What you need to do
The answer should hold exactly the lines of the entries below from the one containing "- Rab11b (RAB11B, member" through the last line, both included.

Data entries

Genes annotated directly (92):
- Gna14 (guanine nucleotide binding protein, alpha 14): enables, IEA; ISA PMID:2508088
- Rac1: enables, IDA PMID:10699171; IDA PMID:12525493; IDA PMID:15249579; EXP PMID:24352656; 5 more
- Rac2: enables, IDA PMID:15249579; IEA; ISS; IBA; 1 more
- Gnaq (guanine nucleotide binding protein, alpha q polypeptide): enables, EXP PMID:20966218; TAS PMID:9391157; TAS PMID:9687499; IEA; 1 more
- Agap2: enables, IEA; ISO; IBA
- Gnb2 (guanine nucleotide binding protein (G protein), beta 2): enables, ISO PMID:1543505
- Rab5c (RAB5C, member RAS oncogene family): enables, TAS PMID:7789520; IEA; ISS; IBA; 1 more
- Gpn2: enables, ISS; IBA
- Rab10 (RAB10, member RAS oncogene family): enables, TAS; IEA; ISS; ISO
- Tgtp1: enables, IDA PMID:9725230; IBA; IEA
- Gnb3 (guanine nucleotide binding protein (G protein), beta 3): enables, TAS PMID:1543505
- Rit2 (Ras-like without CAAX 2): enables, IDA PMID:10545207; IEA; IBA
- Srp54a (signal recognition particle 54A): contributes to, IBA; ISO | enables, IEA; ISS; ISO
- Gna11 (guanine nucleotide binding protein, alpha 11): enables, TAS PMID:9687499; IEA; ISS; ISA PMID:2508088
- Rala (Ras like proto-oncogene A): enables, EXP PMID:17765682; EXP PMID:21148297; IEA; ISS; 2 more
- Gna12 (guanine nucleotide binding protein, alpha 12): enables, TAS PMID:9305907; IEA; ISA PMID:2508088
- Tgtp2: enables, IDA PMID:9725230; IBA; IEA
- Gnal (guanine nucleotide binding protein, alpha stimulating, olfactory type): enables, EXP PMID:21467038; IEA; ISA PMID:2508088
- Rab24 (RAB24, member RAS oncogene family): enables, EXP PMID:10660536; IEA; IBA
- Rab22a (RAB22A, member RAS oncogene family): enables, IDA PMID:16034420; IEA; ISS; IBA; 1 more
- Rragc (Ras-related GTP binding C): enables, ISS; IBA; IEA; ISO; 1 more
- Rab7 (RAB7, member RAS oncogene family): enables, EXP PMID:16855591; IEA; ISO
- Dnm1 (dynamin 1): enables, IDA PMID:19781630; IEA; ISS; IBA; 1 more
- Iigp1: enables, IDA PMID:12732635; IBA; IEA; ISS PMID:9862701
- Dnm2 (dynamin 2): enables, IDA PMID:27118408; IMP PMID:28466468; IEA; ISS; 2 more
- Gpn3: enables, ISS; IBA
- Septin4 (septin 4): enables, IBA; ISO
- Gnai3 (G protein subunit alpha i3): enables, TAS PMID:2508088; IEA; ISS; ISO
- Rab5b (RAB5B, member RAS oncogene family): enables, TAS PMID:7789520; IEA; ISS; IBA; 1 more
- Rhog (ras homolog family member G): enables, IEA; ISO; IBA
- Septin2 (septin 2): enables, NAS PMID:9203580; IBA
- Srp54c (signal recognition particle 54C): contributes to, IBA; ISO | enables, IEA; ISO
- Gbp2 (guanylate binding protein 2): enables, IEA; ISS; IBA; ISO; 1 more
- Rab8a (RAB8A, member RAS oncogene family): enables, TAS; IEA; IBA; ISO
- Rab33b (RAB33B, member RAS oncogene family): enables, EXP PMID:16855591; IEA; IBA; ISO
- Gnaz (guanine nucleotide binding protein, alpha z subunit): enables, TAS PMID:2508088; IEA
- Rap1a (Rap1a member of RAS oncogene family): enables, IDA PMID:12473665; IEA; ISS; IBA
- Irgm2: enables, IDA PMID:34078740; IBA; ISO; ISS PMID:9862701
- Nuggc: enables, IBA; ISO
- Rab13 (RAB13, member RAS oncogene family): enables, TAS PMID:11025210; TAS; IEA; IBA; 1 more
- Gnao1 (guanine nucleotide binding protein, alpha O): enables, EXP PMID:10926822; TAS PMID:2508088; IEA; ISO
- Cplane2 (ciliogenesis and planar polarity effector 2): enables, IMP (part of cilium assembly; occurs in ciliary base) PMID:29038301; IEA; IBA
- Arl4a (ADP-ribosylation factor-like 4A): enables, TAS PMID:9761722; IEA
- Gnat1 (G protein subunit alpha transducin 1): enables, IDA PMID:17881533; TAS PMID:2499043; IEA; ISO PMID:2708360
- Rhou (ras homolog family member U): enables, IMP PMID:11459829; IEA; IBA
- Dnm1l (dynamin 1-like): enables, EXP PMID:24508339; EXP PMID:29853636; IEA; ISS; 2 more
- Rnf112 (ring finger protein 112): enables, IDA PMID:26212327; IEA; IBA
- Cdc42 (cell division cycle 42): enables, TAS PMID:10490598; IDA PMID:10699171; IDA PMID:15249579; IDA PMID:18838382; 8 more
- Agap1: enables, IEA; IBA; ISO PMID:12640130
- Rab27b (RAB27B, member RAS oncogene family): enables, IDA PMID:18940604; IEA; ISS; IBA
- Irgm1: enables, IDA PMID:19620982; IBA; IEA; ISO
- Dnajc27 (DnaJ heat shock protein family (Hsp40) member C27): enables, IDA PMID:24746703; IEA; IBA
- Rab35 (RAB35, member RAS oncogene family): enables, IDA PMID:22762500; IEA; IBA; ISO
- Gnb1 (guanine nucleotide binding protein (G protein), beta 1): enables, IEA; ISO PMID:1543505
- Opa1: enables, TAS PMID:11847212; EXP PMID:28636943; IEA; ISS; 2 more
- Tbcc (tubulin-specific chaperone C): enables, ISS; ISO
- Entpd1 (ectonucleoside triphosphate diphosphohydrolase 1): enables, ISS; ISO; IEA
- Arf6: enables, TAS PMID:16751103; IEA; ISS; ISO
- Eef2 (eukaryotic translation elongation factor 2): enables, IDA PMID:22157746; IEA; ISS; IBA; 1 more
- Rhoq (ras homolog family member Q): enables, TAS PMID:10967094; IEA; IBA; ISO
- Gngt1 (guanine nucleotide binding protein (G protein), gamma transducing activity polypeptide 1): enables, ISO PMID:2122451
- Arl3 (ADP-ribosylation factor-like 3): enables, IDA PMID:10518933; IDA PMID:18376416; IEA
- Kras: enables, TAS PMID:10498879; IGI with Nf1 (occurs in astrocyte; occurs in neocortex) PMID:15665300; IEA; IBA; 1 more
- Gbp2b (guanylate binding protein 2b): enables, IMP PMID:21551061; IEA; ISS; IBA; 1 more
- Gnas (GNAS complex locus): enables, EXP PMID:12145344; TAS PMID:2508088; EXP PMID:21467038; IEA; 2 more
- Eefsec (eukaryotic elongation factor, selenocysteine-tRNA-specific): enables, IDA PMID:22992746; IDA (part of selenium compound metabolic process) PMID:22992746; IEA; ISO
- Rraga (Ras-related GTP binding A): enables, IMP PMID:23263183; ISS; IBA; IEA; 1 more
- Gnai1 (G protein subunit alpha i1): enables, TAS PMID:2508088; IEA; ISS; ISO
- Agap3: enables, IDA PMID:16461359; IEA; IBA
- Rab37 (RAB37, member RAS oncogene family): enables, IEA; ISS; IBA; ISO; 1 more
- Rab14 (RAB14, member RAS oncogene family): enables, TAS; IEA; ISS; IBA; 1 more
- Arfrp1 (ARF related protein 1): enables, IEA; IBA; ISO PMID:11839814
- Rab27a (RAB27A, member RAS oncogene family): enables, IDA PMID:18940603; IEA; ISS; IBA
- Gbp3 (guanylate binding protein 3): enables, IEA; IBA; ISS PMID:9659399
- Gbp7 (guanylate binding protein 7): enables, IMP PMID:21551061; IMP PMID:31689351; IEA; IBA
- Gna15 (guanine nucleotide binding protein, alpha 15): enables, TAS PMID:8838318; IEA
- Gna13 (guanine nucleotide binding protein, alpha 13): enables, TAS PMID:9305907; IEA; ISA PMID:2508088
- Gnb4 (guanine nucleotide binding protein (G protein), beta 4): enables, ISA PMID:1543505
- Rhoa (ras homolog family member A): enables, IDA PMID:10699171; IDA PMID:15249579; IDA PMID:15798203; EXP PMID:24352656; 5 more
- Gng3 (guanine nucleotide binding protein (G protein), gamma 3): enables, ISA PMID:10570481; ISO PMID:2122451
- Gng2 (guanine nucleotide binding protein (G protein), gamma 2): enables, ISO PMID:2122451
- Rab11b (RAB11B, member RAS oncogene family): enables, IMP PMID:10942597; IEA; IBA; ISO
- Entpd2 (ectonucleoside triphosphate diphosphohydrolase 2): enables, ISS; ISO; IEA
- Rab5a (RAB5A, member RAS oncogene family): enables, IDA PMID:12446704; TAS PMID:8197185; IEA; ISS; 2 more
- Gnat3 (G protein subunit alpha transducin 3): enables, IDA PMID:10570481; IEA; ISO
- Zng1: enables, IDA PMID:35584702
- Rhoj (ras homolog family member J): enables, IEA; ISS; IBA; ISO; 1 more
- Gng4 (guanine nucleotide binding protein (G protein), gamma 4): enables, ISA PMID:2122451
- Gnat2 (G protein subunit alpha transducin 2): enables, TAS PMID:2499043; IEA
- Nras: enables, TAS PMID:10498879; IEA; ISS; IBA; 1 more
- Igtp: enables, IDA PMID:8702776; IDA PMID:9099712; IBA; ISO
- Rab34 (RAB34, member RAS oncogene family): enables, IDA PMID:12446704; IEA; ISS; IBA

Output for this task
- Rab11b (RAB11B, member RAS oncogene family): enables, IMP PMID:10942597; IEA; IBA; ISO
- Entpd2 (ectonucleoside triphosphate diphosphohydrolase 2): enables, ISS; ISO; IEA
- Rab5a (RAB5A, member RAS oncogene family): enables, IDA PMID:12446704; TAS PMID:8197185; IEA; ISS; 2 more
- Gnat3 (G protein subunit alpha transducin 3): enables, IDA PMID:10570481; IEA; ISO
- Zng1: enables, IDA PMID:35584702
- Rhoj (ras homolog family member J): enables, IEA; ISS; IBA; ISO; 1 more
- Gng4 (guanine nucleotide binding protein (G protein), gamma 4): enables, ISA PMID:2122451
- Gnat2 (G protein subunit alpha transducin 2): enables, TAS PMID:2499043; IEA
- Nras: enables, TAS PMID:10498879; IEA; ISS; IBA; 1 more
- Igtp: enables, IDA PMID:8702776; IDA PMID:9099712; IBA; ISO
- Rab34 (RAB34, member RAS oncogene family): enables, IDA PMID:12446704; IEA; ISS; IBA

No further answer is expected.